Instructions for the task
Using the entries below, output exactly the line containing "TKTL1, RBKS, AKR1B10" and all lines that follow it to the end.

Input data

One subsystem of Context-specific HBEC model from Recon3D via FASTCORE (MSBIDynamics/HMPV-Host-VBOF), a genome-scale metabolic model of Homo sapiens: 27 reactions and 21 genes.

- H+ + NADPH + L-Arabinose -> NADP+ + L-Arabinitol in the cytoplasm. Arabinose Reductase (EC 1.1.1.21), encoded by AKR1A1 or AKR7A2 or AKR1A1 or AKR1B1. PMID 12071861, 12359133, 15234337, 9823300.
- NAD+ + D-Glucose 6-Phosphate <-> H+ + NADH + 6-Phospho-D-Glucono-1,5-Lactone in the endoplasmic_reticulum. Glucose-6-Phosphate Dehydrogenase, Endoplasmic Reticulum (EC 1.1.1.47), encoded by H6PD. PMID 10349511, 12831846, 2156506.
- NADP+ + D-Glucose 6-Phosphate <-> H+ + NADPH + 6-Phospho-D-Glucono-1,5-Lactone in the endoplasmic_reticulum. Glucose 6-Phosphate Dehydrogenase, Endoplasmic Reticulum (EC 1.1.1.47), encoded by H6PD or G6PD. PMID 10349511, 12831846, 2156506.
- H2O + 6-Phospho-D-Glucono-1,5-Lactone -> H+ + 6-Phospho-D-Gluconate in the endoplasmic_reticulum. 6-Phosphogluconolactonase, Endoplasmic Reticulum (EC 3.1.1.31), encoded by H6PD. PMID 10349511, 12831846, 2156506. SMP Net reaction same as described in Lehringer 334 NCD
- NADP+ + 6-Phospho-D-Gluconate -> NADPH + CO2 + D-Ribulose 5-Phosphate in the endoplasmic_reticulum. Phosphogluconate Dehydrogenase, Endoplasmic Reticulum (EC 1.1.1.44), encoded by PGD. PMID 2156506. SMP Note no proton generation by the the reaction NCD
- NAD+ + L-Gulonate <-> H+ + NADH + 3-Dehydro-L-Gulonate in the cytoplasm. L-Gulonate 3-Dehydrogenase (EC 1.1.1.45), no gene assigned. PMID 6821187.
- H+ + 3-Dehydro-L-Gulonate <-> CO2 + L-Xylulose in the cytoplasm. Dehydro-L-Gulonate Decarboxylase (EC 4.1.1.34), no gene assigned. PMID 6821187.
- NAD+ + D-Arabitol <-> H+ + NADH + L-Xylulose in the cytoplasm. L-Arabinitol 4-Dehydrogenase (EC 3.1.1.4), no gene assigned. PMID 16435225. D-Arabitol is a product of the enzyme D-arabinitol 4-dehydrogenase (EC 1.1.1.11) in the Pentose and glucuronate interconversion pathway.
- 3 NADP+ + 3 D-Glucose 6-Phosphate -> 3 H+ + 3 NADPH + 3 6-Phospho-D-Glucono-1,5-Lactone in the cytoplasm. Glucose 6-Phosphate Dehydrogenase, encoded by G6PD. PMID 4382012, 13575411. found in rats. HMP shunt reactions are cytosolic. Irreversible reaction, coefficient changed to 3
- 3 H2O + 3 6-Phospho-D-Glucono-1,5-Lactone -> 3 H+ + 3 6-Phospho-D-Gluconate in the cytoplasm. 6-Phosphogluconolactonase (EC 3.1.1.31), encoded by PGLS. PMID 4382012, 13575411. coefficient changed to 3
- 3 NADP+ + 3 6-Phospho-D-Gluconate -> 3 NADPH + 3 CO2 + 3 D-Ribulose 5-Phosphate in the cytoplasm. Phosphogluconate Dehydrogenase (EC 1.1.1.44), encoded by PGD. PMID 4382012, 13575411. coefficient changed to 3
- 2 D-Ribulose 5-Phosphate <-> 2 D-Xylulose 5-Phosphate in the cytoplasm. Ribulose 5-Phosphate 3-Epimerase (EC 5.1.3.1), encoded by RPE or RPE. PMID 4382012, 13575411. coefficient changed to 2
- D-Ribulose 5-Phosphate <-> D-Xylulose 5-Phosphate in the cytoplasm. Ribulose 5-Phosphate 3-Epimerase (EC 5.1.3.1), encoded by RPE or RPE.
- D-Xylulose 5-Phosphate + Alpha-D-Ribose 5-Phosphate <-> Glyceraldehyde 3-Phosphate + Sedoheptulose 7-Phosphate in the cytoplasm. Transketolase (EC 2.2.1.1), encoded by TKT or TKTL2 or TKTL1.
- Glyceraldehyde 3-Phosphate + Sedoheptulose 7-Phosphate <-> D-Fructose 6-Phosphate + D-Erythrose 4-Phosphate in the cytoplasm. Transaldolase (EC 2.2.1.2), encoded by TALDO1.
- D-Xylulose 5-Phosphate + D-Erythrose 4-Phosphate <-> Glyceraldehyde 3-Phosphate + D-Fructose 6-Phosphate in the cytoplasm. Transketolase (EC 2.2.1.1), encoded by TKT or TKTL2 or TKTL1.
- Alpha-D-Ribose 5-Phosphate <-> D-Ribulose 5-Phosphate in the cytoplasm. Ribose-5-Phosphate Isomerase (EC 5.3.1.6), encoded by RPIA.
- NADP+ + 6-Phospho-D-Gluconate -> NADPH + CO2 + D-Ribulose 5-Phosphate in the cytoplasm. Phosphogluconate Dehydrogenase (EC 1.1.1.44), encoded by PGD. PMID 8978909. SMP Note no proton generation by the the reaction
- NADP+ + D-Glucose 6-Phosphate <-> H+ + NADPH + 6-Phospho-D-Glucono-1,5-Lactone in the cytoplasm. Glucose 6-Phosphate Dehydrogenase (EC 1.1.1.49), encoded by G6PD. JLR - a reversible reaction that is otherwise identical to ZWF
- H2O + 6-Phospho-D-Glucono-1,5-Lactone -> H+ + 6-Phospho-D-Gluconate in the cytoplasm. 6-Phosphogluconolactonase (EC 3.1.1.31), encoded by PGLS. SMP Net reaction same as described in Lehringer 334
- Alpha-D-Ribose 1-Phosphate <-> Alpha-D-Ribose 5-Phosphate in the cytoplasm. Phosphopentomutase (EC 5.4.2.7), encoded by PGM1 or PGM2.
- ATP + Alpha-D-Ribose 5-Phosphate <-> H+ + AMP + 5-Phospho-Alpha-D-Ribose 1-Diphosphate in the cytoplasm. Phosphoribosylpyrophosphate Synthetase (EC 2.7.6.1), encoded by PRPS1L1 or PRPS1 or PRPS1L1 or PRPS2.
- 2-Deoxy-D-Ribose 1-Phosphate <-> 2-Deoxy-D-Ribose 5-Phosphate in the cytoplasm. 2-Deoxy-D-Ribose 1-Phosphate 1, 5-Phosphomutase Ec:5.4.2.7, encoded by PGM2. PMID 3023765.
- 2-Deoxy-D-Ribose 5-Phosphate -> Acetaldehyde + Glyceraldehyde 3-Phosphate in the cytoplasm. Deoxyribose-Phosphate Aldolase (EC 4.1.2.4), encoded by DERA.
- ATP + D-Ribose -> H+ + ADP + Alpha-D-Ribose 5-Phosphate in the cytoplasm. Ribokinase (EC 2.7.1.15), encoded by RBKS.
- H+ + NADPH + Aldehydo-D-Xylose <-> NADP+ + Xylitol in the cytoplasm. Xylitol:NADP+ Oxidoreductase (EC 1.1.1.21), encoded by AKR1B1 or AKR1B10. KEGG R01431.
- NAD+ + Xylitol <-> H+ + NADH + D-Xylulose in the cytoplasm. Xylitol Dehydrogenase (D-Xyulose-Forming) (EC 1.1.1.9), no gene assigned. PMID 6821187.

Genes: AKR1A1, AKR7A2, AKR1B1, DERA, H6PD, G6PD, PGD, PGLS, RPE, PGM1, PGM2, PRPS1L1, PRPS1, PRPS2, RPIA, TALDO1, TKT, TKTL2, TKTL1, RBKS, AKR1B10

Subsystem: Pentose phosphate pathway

Solution to the problem
Genes: AKR1A1, AKR7A2, AKR1B1, DERA, H6PD, G6PD, PGD, PGLS, RPE, PGM1, PGM2, PRPS1L1, PRPS1, PRPS2, RPIA, TALDO1, TKT, TKTL2, TKTL1, RBKS, AKR1B10

Subsystem: Pentose phosphate pathway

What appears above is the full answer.